Dia sangat terkejut melihat dada Udin yang berlumuran darah. Sebatang ranting nampak menancap  tepat di dadanya. Pak  Bakhil juga  terkejut melihat pemandangan yang mengerikan itu. Dia nampak kebingungan.
*****
Kampung geger. Nyawa Udin tidak tertolong. Dia meninggal dalam perjalanan ke rumah sakit. Penduduk melampiaskan kemarahannya pada Pak Bakhil. Mereka beramai-ramai mendatangi rumah Pak Bakhil. Mereka mengobrak abrik rumah Pak Bakhil. Bahkan beberapa orang yang tidak bertanggung jawab menjarah isi rumah itu. Keluarga Pak Bakhil sudah diungsikan ke balai desa. Sementara Pak Bakhil sendiri sudah diamankan pihak kepolisian. Aparat desa dan juga kepolisian tidak mampu membendung kemarahan penduduk yang memang sudah sangat membenci Pak Bakhil karena kekikirannya.

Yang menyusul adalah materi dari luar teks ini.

Reactions with no subsystem in Methylovorus glucosetrophus SIP3 4
Subsystem of EMBL GEMs Methylovorus glucosetrophus SIP3 4, a genome-scale metabolic model of Methylovorus glucosetrophus SIP3 4. It holds 6 reactions and 8 genes.

reaction | equation | compartment | EC | gene rule | PMID
Alcohol dehydrogenase (propanol) | Nicotinamide adenine dinucleotide + 1-Propanol ⇌ H+ + Nicotinamide adenine dinucleotide - reduced + Propanal | cytosol | 1.1.1.202 | WP_015829436.1 | -
CYSS2 | O-Acetyl-L-serine + Thiosulfate → Acetate + S-Sulfo-L-cysteine | cytosol | 2.5.1.47 | WP_015829723.1 | -
Flavodoxin reductase (NADPH) | H+ + Nicotinamide adenine dinucleotide phosphate - reduced + Flavodoxin (oxidized) - obsolete → Nicotinamide adenine dinucleotide phosphate + Flavodoxin (reduced) - obsolete | cytosol | 1.19.1.1, 1.19.1. | (WP_013441258.1 and WP_015829088.1) or (WP_015829088.1 and WP_015829668.1) | -
Glutaredoxin reductase | Glutaredoxin (oxidized) + 2 Reduced glutathione → Glutaredoxin (reduced) + Oxidized glutathione | cytosol | 1.8.4.2 | WP_013441091.1 or WP_015829440.1 | -
Glutathione peroxidase | Oxidized glutathione + 2 H2O ⇌ 2 Reduced glutathione + Hydrogen peroxide | extracellular space | - | WP_049757325.1 | -
Biomass reaction | 0.000215957 10-Formyltetrahydrofolate + 0.497466 L-Alanine + 0.000215957 S-Adenosyl-L-methionine + 0.286451 L-Arginine + 0.233442 L-Asparagine + 0.233442 L-Aspartate + 52.4155 ATP + 0.00504062 Calcium + 0.00504062 Chloride + 0.000557809 Coenzyme A + 9.68419e-05 Co2+ + 0.129292 CTP + 0.000686609 Cu2+ + 0.0886878 L-Cysteine + 0.0253397 DATP + 0.0261638 DCTP + 0.0261638 DGTP + 0.0253397 DTTP + 0.000215957 Flavin adenine dinucleotide oxidized + 0.00650293 Fe2+ + 0.00756142 Fe3+ + 0.254849 L-Glutamine + 0.254849 L-Glutamate + 0.59329 Glycine + 0.208303 GTP + 47.0666 H2O + 0.0917461 L-Histidine + 0.281354 L-Isoleucine + 0.189029 Potassium + 0.436303 L-Leucine + 0.332324 L-Lysine + 0.148832 L-Methionine + 0.00840103 Magnesium + 0.000215957 5,10-Methylenetetrahydrofolate + 0.000669178 Mn2+ + 9.68419e-05 Menaquinol 8 + 0.00177318 Nicotinamide adenine dinucleotide + 0.000432883 Nicotinamide adenine dinucleotide phosphate + 0.179414 L-Phenylalanine + 0.214074 L-Proline + 0.000215957 Pyridoxal 5'-phosphate + 0.000215957 Riboflavin + 0.208977 L-Serine + 0.004201 Sulfate + 0.000215957 5,6,7,8-Tetrahydrofolate + 0.000215957 Thiamine diphosphate + 0.245675 L-Threonine + 0.0550478 L-Tryptophan + 0.133541 L-Tyrosine + 0.0968419 Undecaprenyl-diphospho-N-acetylmuramoyl-(N-acetylglucosamine)-L-ala-D-glu-meso-2,6-diaminopimeloyl-D-ala-D-ala + 0.139553 UTP + 0.409798 L-Valine + 0.000330231 Zinc → 52.2462 ADP + 52.2462 H+ + 52.242 Phosphate + 0.749462 Diphosphate | cytosol | - | - | -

Tidak hanya sampai disitu. Penduduk yang sudah dilanda kemarahan itu kemudian menghancurkan sawah dan kebuh milik Pak Bakhil. Mereka juga kemudian menjarah semua tanaman yang sudah siap panen. Habis sudah hasil kebun dan sawah Pak Bakhil. Tidak ada yang tersisa.
*****
            “Sekarang saya sadar Pak Ustadz,” kata Pak Bakhil ketika Pak Ustadz Hasan menjenguknya di ruang tahanan polisi.
            “Syukur alhamdulillah. Allah telah membuka pintu hati Bapak,” kata Ustadz Hasan.
            Pak Bakhil memang berubah. Sebagai bukti rasa tanggung jawabnya atas kematian Udin, Pak Bakhil memberikan sebidang tanah yang cukup luas kepada Pak Karna agar Pak Karna  dapat mengolah lahan itu sehingga dia dapat memenuhi kebutuhannya.
            “Setelah keluar dari penjara nanti, saya akan menunaikan ibadah haji,” ujar Pah Bakhil kemudian.
            Ustadz Hasan tersenyum lega.
Serpong, 15 September 1998

TAMAT
Cerpen ini ditulis berdasarkan kisah nyata yang menimpa sebuah keluarga miskin di sebuah daerah terpencil di Tangerang, Banten dan didedikasikan buat mereka.